Last year, almost 96.000 people in Sweden went to see a doctor because of their osteoarthritis, a number that has increased with 2.3% since the year before and 22,5% since 2007. This is according to the latest numbers from the National Board of Health and Welfare in Sweden. Another newly published study shows that the prevalence of osteoarthritis is predicted to increase with up to 50% the next 15 years. And historically, the cases of osteoarthritis has doubled since the middle of the 1900’s.
A chronic condition with high costs
Osteoarthritis is a chronic disease that brings decreased joint function. When looking at the numbers from the National Board of Health and Welfare in Sweden about costs in healthcare, chronic conditions stand for about 80% of the total costs. Osteoarthritis is the most common chronic condition, with around 800.000 people affected by it in Sweden alone. But osteoarthritis doesn’t only affect society as a whole, of course - it also brings a reduced quality of life for the person living with the condition.
- The numbers from the National Board of Health and Welfare in Sweden confirm that the need for osteoarthritis care is increasing. The condition often causes great troubles for the person living with the disease, but those who stick to their treatment program oftentimes don’t need to see a doctor.
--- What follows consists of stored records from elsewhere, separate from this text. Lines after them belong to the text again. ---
- EXOSC9: S394 APIILsDsEEEEMII (in vivo and in vitro); S392 QDAPIILsDsEEEEM (in vivo and in vitro)
- CEBPD (CCAAT enhancer binding protein delta): S57 PAMYDDEsAIDFSAY (in vivo and in vitro)
- PGK1: S256 NNMEIGTsLFDEEGA in PGK (in vivo and in vitro)
- H2AX: Y57 YLAAVLEyLTAEILE in Histone (in vivo and in vitro)
- PAX3: S205 APQsDEGsDIDsEPD (in vitro)
- PIN4: S19 AGKGGAAsGSDSADK (in vitro)
- HNRNPA1: S199 sQrGrsGsGNFGGGr (in vitro)
- STC2: S288 AQGPSGssEWEDEQS (in vitro)
- MAPK1: S246 HILGILGsPsQEDLN in Pkinase (in vivo and in vitro); S248 LGILGsPsQEDLNCI in Pkinase (in vivo and in vitro)
- BRMS1: S30 MNGEEEEsEEERSGS (in vitro)
- CDK1: S39 MkkIRLEsEEEGVPs in Pkinase (in vivo and in vitro)
- LIG1: S66 KAARVLGsEGEEEDE (in vitro)
- CD274: T285 NsKkQsDtHLEEt__ (in vivo and in vitro); T290 sDtHLEEt_______ (in vivo and in vitro)
- ZC3H8: T32 RIDDEIDtEVEETQE (in vivo)
- MAT1A: S114 LVALEQQsPDIAQCV in S-AdoMet_synt_N (in vivo and in vitro)
- NPHP1: S126 EEsEsEDsEDSGGEE (in vivo and in vitro); S121 PTEEEEEsEsEDsED (in vivo and in vitro); S123 EEEEEsEsEDsEDSG (in vivo and in vitro)
- PIP4K2A: S304 DGEEEGEsDGTHPVG in PIP5K (in vivo and in vitro)
- CAPZA1: S9 ADFDDrVsDEEkVRI (in vivo and in vitro)
- DNAJB2: S247 PASCPLDsDLsEDED (in vitro); S250 CPLDsDLsEDEDLQL (in vivo and in vitro); S264 LAMAySLsEMEAAGK (in vitro)
- RAD1: S280 PDEEVPEsEs_____ (in vitro); S282 EEVPEsEs_______ (in vitro)
- SRPK1: S555 DYLFEPHsGEEYTRD in Pkinase (in vitro); S51 QEEEILGsDDDEQED (in vitro)
- CALU: T73 MYSHDGNtDEPEWVK (in vivo)
- RRAD: S257 QIRLRRDsKEANARR (in vitro); S273 AGTRRREsLGKKAKR (in vitro); S214 LVRSREVsVDEGRAC in Ras (in vitro); S290 GRIVARNsRKMAFRA (in vitro); S299 KMAFRAKsKsCHDLS (in vitro)
- PKD2: S812 FPRsLDDsEEDDDED (in vitro)
- CLIP1: S1364 DDLNNYDsDDQEKQS (in vivo and in vitro)
- RPAP3: S119 HEsLsQEsEsEEdGI (in vivo and in vitro); S116 DstHEsLsQEsEsEE (in vivo and in vitro); S121 sLsQEsEsEEdGIHV (in vivo and in vitro)
- FN1: S2384 VQADREDsRE_____ (in vitro)
- DDIT3: S31 DLQEVLssDENGGTY (in vitro); S30 EDLQEVLssDENGGT (in vitro); S14 PFSFGTLssWELEAW (in vitro); S15 FSFGTLssWELEAWY (in vitro)
- RAD17: S678 IIIEDyEsDGt____ (in vitro)
- SEPTIN2: S218 yHLPDAEsDEDEDFk in Septin (in vivo and in vitro)
- RAD9A: S341 PKsPGPHsEEEDEAE (in vitro); S387 sPVLAEDsEGEG___ (in vitro)
- MRTO4: S235 EsTEEsDsEDDD___ (in vitro); S229 LPEsAsEsTEEsDsE (in vitro); S233 AsEsTEEsDsEDDD_ (in vitro)
- CLOCK: S106 DWKPTFLsNEEFTQL (in vivo and in vitro)
- HSP90AB1: S718 LEGDEDAsRMEEVD_ (in vitro); S226 kEREKEIsDDEAEEE in HSP90 (in vivo and in vitro); S255 PKIEDVGsDEEDDsG in HSP90 (in vivo and in vitro); S226 kEREKEIsDDEAEEE in HSP90 (in vitro, rabbit kinase); S255 PKIEDVGsDEEDDsG in HSP90 (in vitro, rabbit kinase)
- XRCC1: T488 GAEDsGDtEDELRRV (in vivo and in vitro); S421 EAsHsGGsGDEAPKL (in vitro); S418 EEDEAsHsGGsGDEA (in vitro); S416 ssEEDEAsHsGGsGD (in vitro); S408 YLMAGPGsssEEDEA (in vitro); S485 QDNGAEDsGDtEDEL (in vivo and in vitro); S475 IDIEGVQsEGQDNGA (in vitro); S578 GELEDYMsDRVQFVI in BRCT_2 (in vitro); S525 stDENtDsEEHQEPP (in vitro); S410 MAGPGsssEEDEAsH (in vitro); T523 AGstDENtDsEEHQE (in vivo and in vitro); S518 GEDPyAGstDENtDs (in vivo and in vitro); S409 LMAGPGsssEEDEAs (in vitro); T519 EDPyAGstDENtDsE (in vivo and in vitro); Y515 EENGEDPyAGstDEN (in vitro)
- FGA: S542 PMLGEFVsETESRGs (in vitro); S609 KMADEAGsEADHEGt (in vitro)
- CASQ2: S385 DDDDDDNsDEEDNDD (in vitro); S393 DEEDNDDsDDDDDE_ (in vitro)
- SHOX: S106 EKREDVKsEDEDGQT (in vivo and in vitro)
- HES6: S183 GPGDDLCsDLEEAPE (in vitro)
- ECE1: S20 EDLVDsLsEGDAYPN (in vivo and in vitro); S18 DEEDLVDsLsEGDAY (in vivo and in vitro); T9 MStYkRAtLDEEDLV (in vivo)
- ATF1: S47 EsQDSSDsIGssQKA in pKID (in vivo); S36 AQQVSSLsESEEsQD (in vivo and in vitro); S41 SLsESEEsQDSSDsI (in vivo); S50 DSSDsIGssQKAHGI in pKID (in vivo); S51 SSDsIGssQKAHGIL in pKID (in vivo)
- OTUD5: S177 EVGAGyNsEDEyEAA (in vitro)
- PACS1: S278 SPDIDNYsEEEEESF (in vitro)
- CREB3: S46 LPLSEVPsDWEVDDL (in vivo and in vitro)
- FMR1: S500 NSEASNAsETESDHR in FXMRP1_C_core (in vitro)
- SERINC3: S380 ILGDTTTsGAsDEED in Serinc (in vivo and in vitro); S383 DTTTsGAsDEEDGQP in Serinc (in vivo and in vitro)
- PSMD3: S6 __MkQEGsARRRGAD (in vivo)
- MAPK9: S407 STEQtLAsDTDSSLD (in vitro); T404 SSMSTEQtLAsDTDS (in vitro)
- RIGI: S854 HPKPkQFssFEkRAK in RIG-I_C-RD (in vivo and in vitro); T770 DsILRLQtWDEAVFR (in vivo and in vitro); S855 PKPkQFssFEkRAKI in RIG-I_C-RD (in vivo and in vitro)
- RRN3: S170 KEGDVDVsDsDDEDD in RRN3 (in vivo and in vitro); S172 GDVDVsDsDDEDDNL in RRN3 (in vivo and in vitro)
- PPP1R2B: S121 yRIQEQEssGEEDsD in IPP-2 (in vitro); S127 EssGEEDsDLsPEER in IPP-2 (in vitro); S122 RIQEQEssGEEDsDL in IPP-2 (in vitro)
- CTDP1: S942 ssNEDEGsssEADEM in FCP1_C (in vitro); T584 EEEEEEDtDEDDHLI (in vitro); S575 AGESLDQsMEEEEEE (in vitro); S944 NEDEGsssEADEMAK in FCP1_C (in vitro); S740 TkAQRENsPAAFPDR in FCP1_C (in vitro)
- PDIA6: S22 LAVNGLYsSSDDVIE (in vitro); S428 VEDDIDLsDVELDDL (in vitro)
- RNF7: T10 DVEDGEEtCALAsHS (in vivo and in vitro)
Traditional Chinese medicine for colorectal cancer treatment: potential targets and mechanisms of action
Traditional Chinese medicine for colorectal cancer treatment: potential targets and mechanisms of action. Jin-Fang Chen, et al. Chin Med. 2023;18:14. PMC9923939, F4

The active compounds of TCM and the Chinese herb formula act on the Wnt/β-catenin signaling pathway. WCA Weichang’an, ZJW Zuo Jin Wan, PNS Pai-Nong-San. The figure was created by Figdraw (https://www.figdraw.com/static/index.html#/)

Candidate Homo sapiens genes, from OCR of the figure and alias matching: BAMBI, APC, CTNNB1, CCND1, MMP7
Candidate Mus musculus genes, from OCR of the figure and alias matching: Bambi, Apc, Ctnnb1, Myc, Ccnd1, Mmp7
# FLT1
Organism: Homo sapiens
Protein name: Vascular endothelial growth factor receptor 1

Ligands in cell-cell communication lists:
VEGFA (Vascular endothelial growth factor A, long form): listed by Baccin 2019 (via LIANA), CellCall (via LIANA), CellChatDB (via LIANA), CellChatDB v2, CellPhoneDB v5, CellTalkDB, Cellinker (via LIANA), ConnectomeDB2025, EMBRACE (via LIANA), Guide to Pharmacology (via LIANA), HPMR (via LIANA), ICELLNET (via LIANA), ICELLNET v2, Kirouac 2010 (via LIANA), LRdb, NicheNet v1, NicheNet v2, OmniPath ligrecextra, Pavlicev 2017, Qiao 2014, Ramilowski 2015, Raredon 2019, connectomeDB2020, iTALK; VEGF signalling; secreted signaling; KEGG: hsa04370; Signaling by Vascular endothelial growth factor; ligand-receptor; Growth factor: VEGF family; secreted ligand; literature supported; stimulation; growth factor; VEGF; PMID 16633338, 26285753, 17051153, 8621427, 15637071, 9393862, 8631822, 10543948, 27009237, 28111021, 21441409, 14704231, 8356051, 35874709, 21939755, 20660291, 22348123, 33961781, 17145710
VEGFB (Vascular endothelial growth factor B): listed by Baccin 2019 (via LIANA), CellCall (via LIANA), CellChatDB (via LIANA), CellChatDB v2, CellPhoneDB v5, CellTalkDB, Cellinker (via LIANA), ConnectomeDB2025, EMBRACE (via LIANA), Guide to Pharmacology (via LIANA), ICELLNET (via LIANA), ICELLNET v2, Kirouac 2010 (via LIANA), LRdb, NicheNet v1, NicheNet v2, OmniPath ligrecextra, Pavlicev 2017, Qiao 2014, Ramilowski 2015, Raredon 2019, connectomeDB2020, iTALK; VEGF signalling; secreted signaling; KEGG: hsa04370; Signaling by Vascular endothelial growth factor; ligand-receptor; Growth factor: VEGF family; secreted ligand; literature supported; stimulation; growth factor; VEGF; PMID 16633338, 11181169, 26285753, 9751730, 97517301, 10409677, 21071413, 29397867, 18988627, 20501651, 23331499
PGF (Placenta growth factor): listed by Baccin 2019 (via LIANA), CellCall (via LIANA), CellChatDB (via LIANA), CellChatDB v2, CellPhoneDB v5, CellTalkDB, Cellinker (via LIANA), ConnectomeDB2025, EMBRACE (via LIANA), ICELLNET (via LIANA), ICELLNET v2, LRdb, NicheNet v1, NicheNet v2, OmniPath ligrecextra, Pavlicev 2017, Qiao 2014, Ramilowski 2015, Raredon 2019, connectomeDB2020, iTALK; VEGF signalling; secreted signaling; KEGG: hsa04370; Signaling by Placenta growth factor; ligand-receptor; Growth factor: VEGF family; secreted ligand; literature supported; stimulation; growth factor; VEGF; PMID 16633338, 19029957, 9452434, 14684734, 7929268, 11069911, 8700872, 27009237, 20660291, 17145710, 29193887
PDGFC (Platelet-derived growth factor C): listed by CellCall (via LIANA), CellTalkDB, EMBRACE (via LIANA), LIANA consensus, LRdb, NicheNet v2, OmniPath ligrecextra, Ramilowski 2015, iTALK; putative; stimulation; growth factor; PMID 32196115
VEGFC (Vascular endothelial growth factor C): listed by CellCall (via LIANA), CellTalkDB, EMBRACE (via LIANA), LIANA consensus, LRdb, OmniPath ligrecextra, Ramilowski 2015, iTALK; putative; stimulation; growth factor; PMID 32196115
PIGF (GPI ethanolamine phosphate transferase, stabilizing subunit): listed by CellTalkDB, EMBRACE (via LIANA), LIANA consensus, LRdb, OmniPath ligrecextra, Ramilowski 2015, iTALK; literature supported; PMID 7929268, 22177802
PLG (Plasminogen): listed by CellTalkDB, EMBRACE (via LIANA), LIANA consensus, LRdb, OmniPath ligrecextra, Ramilowski 2015, iTALK; putative; PMID 32196115
VEGFD (Vascular endothelial growth factor D): listed by CellCall (via LIANA), CellTalkDB, LIANA consensus, LRdb, NicheNet v2, OmniPath ligrecextra; stimulation; PMID 32196115
GPC3 (Glypican-3): listed by Cellinker (via LIANA), LIANA consensus, NicheNet v2
APP (Amyloid-beta precursor protein): listed by Cellinker (via LIANA), NicheNet v2
FIGF: listed by Ramilowski 2015, iTALK; putative; growth factor
24-Epibrassinolide: listed by MetaLinksDB; metabolite binding; score 390
CD300LF (CMRF35-like molecule 1): listed by NicheNet v2
COL18A1 (Collagen alpha-1(XVIII) chain): listed by NicheNet v1; predicted
Chloride ion: listed by MetaLinksDB; metabolite binding; score 800
D-Mannose: listed by MetaLinksDB; metabolite binding; score 439
ELFN1 (Protein ELFN1): listed by NicheNet v2
EPHB6 (Ephrin type-B receptor 6): listed by Cellinker (via LIANA)
Fumaric acid: listed by MetaLinksDB; metabolite binding; score 475
GPC4 (Glypican-4): listed by Cellinker (via LIANA)
GREM1 (Gremlin-1): listed by NicheNet v1; predicted
Glycerol: listed by MetaLinksDB; metabolite binding; score 822
HSPG2 (Basement membrane-specific heparan sulfate proteoglycan core protein): listed by NicheNet v1; predicted
L-2,4-diaminobutyric acid: listed by MetaLinksDB; metabolite binding; score 428
MMP14 (Matrix metalloproteinase-14): listed by ConnectomeDB2025; PMID 26284550, 27327585
NRP1 (Neuropilin-1): listed by NicheNet v2
Sunitinib: listed by MetaLinksDB; metabolite binding; score 997; metabolite inhibition
beta-Sitostenone: listed by MetaLinksDB; metabolite binding; score 502
placental growth factor (PGF): listed by Kirouac 2010
vascular endothelial growth factor B (VEGFB): listed by Kirouac 2010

However, this means that the treatment offered to the patient is easily available and fits their everyday life, Jakob Dahlberg, founder of Joint Academy - the company who has compiled the numbers, says.
The county of Norrbotten had both the lowest amount of osteoarthritis patients that saw a doctor for their pain, with 716 patients per 100.000 people, and the percentually biggest decrease with 13.7%. The county of Gotland had the highest amount of people with 1.402 patients per 100.000 people. However, the highest, percentual increase of the number of visits was in the counties of Jämtland and Blekinge, with just above 13% each.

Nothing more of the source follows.